++++ MATERIAL TO PROCESS ++++

SMARCA1 (SNF2 related chromatin remodeling ATPase 1)
Homo sapiens, ChIP-Atlas target genes

Method: ChIP-seq peaks within 1 kb of the transcription start site, averaged over public experiments; at most 1,000 genes are listed

Genes ranked by mean peak score (12):
MTRNR2L2 RGPD2 RGPD1 MTRNR2L8 MTRNR2L9 HSPE1-MOB4 HSPE1 HSPD1 H2BC4 H2AC6 PON2 STAR
Organism: Homo sapiens
Source: ChEA3 tissue library, endocrine glands
Content: genes co-expressed with the factor in samples of this tissue

Co-expressed genes (300):
GPRASP1, TTC3, SETD5, AMY2B, EPM2AIP1, ABAT, POGZ, OBSL1, ZNF663P, PAN2, RP11-775J23.2, ZNF84, ZFP62, ANKMY1, NKTR, RP5-981L23.2, TIA1, LRIG3, FNBP4, REV1, GOLGB1, ARID4A, TTC14, PHYKPL, ZNF10,
SH3YL1, SLC35E2B, DDX17, PNISR, NTRK2, DZIP3, ACP6, NHLRC3, ZMAT1, CLASP1, RBM39, IGF1R, ALG13, GPCPD1, CHN2, RP11-848G14.5, KLHL3, DNM1P47, IFT172, DMTF1, ZNF507, RUFY3, KSR1, CCDC191, CTD-2553L13.7,
APH1B, GOLGA8N, ENOSF1, WASH5P, AHSA2P, ZSCAN30, SECISBP2, RECQL5, FARP1, GLG1, ACCS, IMMP2L, DOCK3, MTR, RP11-317B17.4, ITGA9, ENPP7P8, ZNF248, ATP9B, POLR3E, CYP2E1, CYP2C8, SPTLC3, TARBP1, CHD6,
ZNF740, SLC25A27, RP11-255H23.2, N4BP2, BPTF, SUDS3P1, DCAF8, EFHC1, RGPD6, FAM181B, RNASEL, COL4A3, ZNF33A, DDX5, CCDC187, IL11RA, GOLGA8B, BOC, NT5C2, TSHR, ADGB, PBX1, PGAP2, TPCN1, AC005517.3,
N4BP2L2, MARF1, MTERF4, RIC3, RP11-73E6.2, RALGAPA2, ITSN2, FOCAD, TRIM2, POLI, VEZT, MYO15B, MESD, TSPYL4, DROSHA, STK36, UBA7, TSGA10, FAN1, ALPK1, ZNF767P, C2CD5, ZNF300P1, SNX5, PRMT1P1,
CFAP44, NMNAT1P1, RPL15, MAGED2, GTF2IRD2B, ZNF471, CEP290, ZNF354B, NSD1, OR10AD1, CTC-448F2.6, ST6GAL2, AFF1, SNX1, AC026348.1, CDK5RAP3, PJA2, SLC5A3, ZNF502, PLEKHH1, MYO5C, NAV2, TNRC6A, NPHP3, BAZ2B,
RBM6, PABPC1L, ERMARD, STK33, HYDIN2, ZNF518B, RP1-3E10.2, KAT6B, ZNF676, DICER1, CFAP91, CCDC90B, LUC7L3, THNSL2, MTHFR, ZNF827, DOP1A, RBP2, MAGI1, CDCA4P1, OR2A7, CTPS2, RAPGEF3, ABI2, STX16,
EP400, CBR4, RAPGEF2, ZNF521, OCLN, AKAP11, CPLANE1, RCOR3, RNF146, ZXDC, PRMT9, RPL6P7, USP17L2, RAB11FIP1P1, ERVW-1, GPX7, RP11-376N17.4, AC078899.3, COL4A5, RNPC3, CLK4, ZMYM3, PPP1R9A, UVSSA, TRMT9B,
PIP4K2B, LRP5L, UNC5C, EIF4G3, SRRM2, RP11-162G10.1, ZNF711, CEP57, CCDC14, ALDH7A1P1, COQ8B, ADGRL2, PGAM1P4, ACAD11, BNIP3P30, ALDH5A1, ST3GAL1, USP40, TG, CTNND1, CUBN, PCM1, RNF144B, ERCC5, MON2,
CFAP70, LUC7L, ZNF33B, GLCCI1, FBXO38, ZNF83, ZNF91, LRRC37A17P, DPY19L2, PILRB, ECHDC2, RAB20, ACSS1, PIBF1, RANBP2, ATL2, HERC2P2, SLC2A10, PHKB, PABPC5, KY, JMJD7-PLA2G4B, RCBTB2, RP11-1264N5.1, RYR2,
FHIP1B, MTMR9LP, LRRC37A2, ORMDL1, PLPP3, WDR72, SHPRH, MSTN, RHOU, SNED1, SGIP1, CMAHP, ODF2L, PCMTD2, MPPED2, ZNF727, TENT2, JADE1, SLC20A2, SUGP2, IKZF2, GOLGA8A, PRDM7, PLXNA2, CYP2D8P,
ZSCAN18, PIK3C2B, ARL4AP2, MATCAP1, RRBP1, HYDIN, OFD1, PRDM11, SORL1, RANBP17, DIS3L2, SLC2A3P2, GEMIN8, COL25A1, AC104058.1, COL14A1, SPG11, DNAAF9, ZNF736, AHCYL2, CACNA1I, MOV10, SEC63, ARGLU1, BLTP1

Transcription factor: ZNF334 (zinc finger protein 334)
Phenotype: increased kidney epithelial cell primary cilium length
Species: Mus musculus
Database: Mouse Genome Informatics, Mammalian Phenotype annotations of single-gene genotypes
Description: increased length of the cilia on cells of the renal tubule or collecting duct
Identifier: MP:0020382
Synonyms: elongated kidney epithelial cell primary cilium length
Parent terms: is a abnormal kidney epithelial cell primary cilium morphology

Genes whose perturbation gives this phenotype (3):
- bpck: bpck/bpck PMID:19211713
- Cep55 (centrosomal protein 55): Cep55<em1.1Hyli>/Cep55<em1.1Hyli> PMID:33475699
- Pkd1 (polycystin 1, transient receptor potential channel interacting): Pkd1<tm1Shh>/Pkd1<tm1.1Pcha> PMID:23064367
# NT5DC2

Organism: Homo sapiens
Source: miEAA, NPInter mature

microRNAs (4):
- hsa-miR-760
- hsa-miR-455-3p
- hsa-miR-16-1-3p
- hsa-miR-221-3p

++++

WORK TO BE COMPLETED — In this exercise, the data above is to be printed exactly.

RESPONSE BELOW —
SMARCA1 (SNF2 related chromatin remodeling ATPase 1)
Homo sapiens, ChIP-Atlas target genes

Method: ChIP-seq peaks within 1 kb of the transcription start site, averaged over public experiments; at most 1,000 genes are listed

Genes ranked by mean peak score (12):
MTRNR2L2 RGPD2 RGPD1 MTRNR2L8 MTRNR2L9 HSPE1-MOB4 HSPE1 HSPD1 H2BC4 H2AC6 PON2 STAR
Organism: Homo sapiens
Source: ChEA3 tissue library, endocrine glands
Content: genes co-expressed with the factor in samples of this tissue

Co-expressed genes (300):
GPRASP1, TTC3, SETD5, AMY2B, EPM2AIP1, ABAT, POGZ, OBSL1, ZNF663P, PAN2, RP11-775J23.2, ZNF84, ZFP62, ANKMY1, NKTR, RP5-981L23.2, TIA1, LRIG3, FNBP4, REV1, GOLGB1, ARID4A, TTC14, PHYKPL, ZNF10,
SH3YL1, SLC35E2B, DDX17, PNISR, NTRK2, DZIP3, ACP6, NHLRC3, ZMAT1, CLASP1, RBM39, IGF1R, ALG13, GPCPD1, CHN2, RP11-848G14.5, KLHL3, DNM1P47, IFT172, DMTF1, ZNF507, RUFY3, KSR1, CCDC191, CTD-2553L13.7,
APH1B, GOLGA8N, ENOSF1, WASH5P, AHSA2P, ZSCAN30, SECISBP2, RECQL5, FARP1, GLG1, ACCS, IMMP2L, DOCK3, MTR, RP11-317B17.4, ITGA9, ENPP7P8, ZNF248, ATP9B, POLR3E, CYP2E1, CYP2C8, SPTLC3, TARBP1, CHD6,
ZNF740, SLC25A27, RP11-255H23.2, N4BP2, BPTF, SUDS3P1, DCAF8, EFHC1, RGPD6, FAM181B, RNASEL, COL4A3, ZNF33A, DDX5, CCDC187, IL11RA, GOLGA8B, BOC, NT5C2, TSHR, ADGB, PBX1, PGAP2, TPCN1, AC005517.3,
N4BP2L2, MARF1, MTERF4, RIC3, RP11-73E6.2, RALGAPA2, ITSN2, FOCAD, TRIM2, POLI, VEZT, MYO15B, MESD, TSPYL4, DROSHA, STK36, UBA7, TSGA10, FAN1, ALPK1, ZNF767P, C2CD5, ZNF300P1, SNX5, PRMT1P1,
CFAP44, NMNAT1P1, RPL15, MAGED2, GTF2IRD2B, ZNF471, CEP290, ZNF354B, NSD1, OR10AD1, CTC-448F2.6, ST6GAL2, AFF1, SNX1, AC026348.1, CDK5RAP3, PJA2, SLC5A3, ZNF502, PLEKHH1, MYO5C, NAV2, TNRC6A, NPHP3, BAZ2B,
RBM6, PABPC1L, ERMARD, STK33, HYDIN2, ZNF518B, RP1-3E10.2, KAT6B, ZNF676, DICER1, CFAP91, CCDC90B, LUC7L3, THNSL2, MTHFR, ZNF827, DOP1A, RBP2, MAGI1, CDCA4P1, OR2A7, CTPS2, RAPGEF3, ABI2, STX16,
EP400, CBR4, RAPGEF2, ZNF521, OCLN, AKAP11, CPLANE1, RCOR3, RNF146, ZXDC, PRMT9, RPL6P7, USP17L2, RAB11FIP1P1, ERVW-1, GPX7, RP11-376N17.4, AC078899.3, COL4A5, RNPC3, CLK4, ZMYM3, PPP1R9A, UVSSA, TRMT9B,
PIP4K2B, LRP5L, UNC5C, EIF4G3, SRRM2, RP11-162G10.1, ZNF711, CEP57, CCDC14, ALDH7A1P1, COQ8B, ADGRL2, PGAM1P4, ACAD11, BNIP3P30, ALDH5A1, ST3GAL1, USP40, TG, CTNND1, CUBN, PCM1, RNF144B, ERCC5, MON2,
CFAP70, LUC7L, ZNF33B, GLCCI1, FBXO38, ZNF83, ZNF91, LRRC37A17P, DPY19L2, PILRB, ECHDC2, RAB20, ACSS1, PIBF1, RANBP2, ATL2, HERC2P2, SLC2A10, PHKB, PABPC5, KY, JMJD7-PLA2G4B, RCBTB2, RP11-1264N5.1, RYR2,
FHIP1B, MTMR9LP, LRRC37A2, ORMDL1, PLPP3, WDR72, SHPRH, MSTN, RHOU, SNED1, SGIP1, CMAHP, ODF2L, PCMTD2, MPPED2, ZNF727, TENT2, JADE1, SLC20A2, SUGP2, IKZF2, GOLGA8A, PRDM7, PLXNA2, CYP2D8P,
ZSCAN18, PIK3C2B, ARL4AP2, MATCAP1, RRBP1, HYDIN, OFD1, PRDM11, SORL1, RANBP17, DIS3L2, SLC2A3P2, GEMIN8, COL25A1, AC104058.1, COL14A1, SPG11, DNAAF9, ZNF736, AHCYL2, CACNA1I, MOV10, SEC63, ARGLU1, BLTP1

Transcription factor: ZNF334 (zinc finger protein 334)
Phenotype: increased kidney epithelial cell primary cilium length
Species: Mus musculus
Database: Mouse Genome Informatics, Mammalian Phenotype annotations of single-gene genotypes
Description: increased length of the cilia on cells of the renal tubule or collecting duct
Identifier: MP:0020382
Synonyms: elongated kidney epithelial cell primary cilium length
Parent terms: is a abnormal kidney epithelial cell primary cilium morphology

Genes whose perturbation gives this phenotype (3):
- bpck: bpck/bpck PMID:19211713
- Cep55 (centrosomal protein 55): Cep55<em1.1Hyli>/Cep55<em1.1Hyli> PMID:33475699
- Pkd1 (polycystin 1, transient receptor potential channel interacting): Pkd1<tm1Shh>/Pkd1<tm1.1Pcha> PMID:23064367
# NT5DC2

Organism: Homo sapiens
Source: miEAA, NPInter mature

microRNAs (4):
- hsa-miR-760
- hsa-miR-455-3p
- hsa-miR-16-1-3p
- hsa-miR-221-3p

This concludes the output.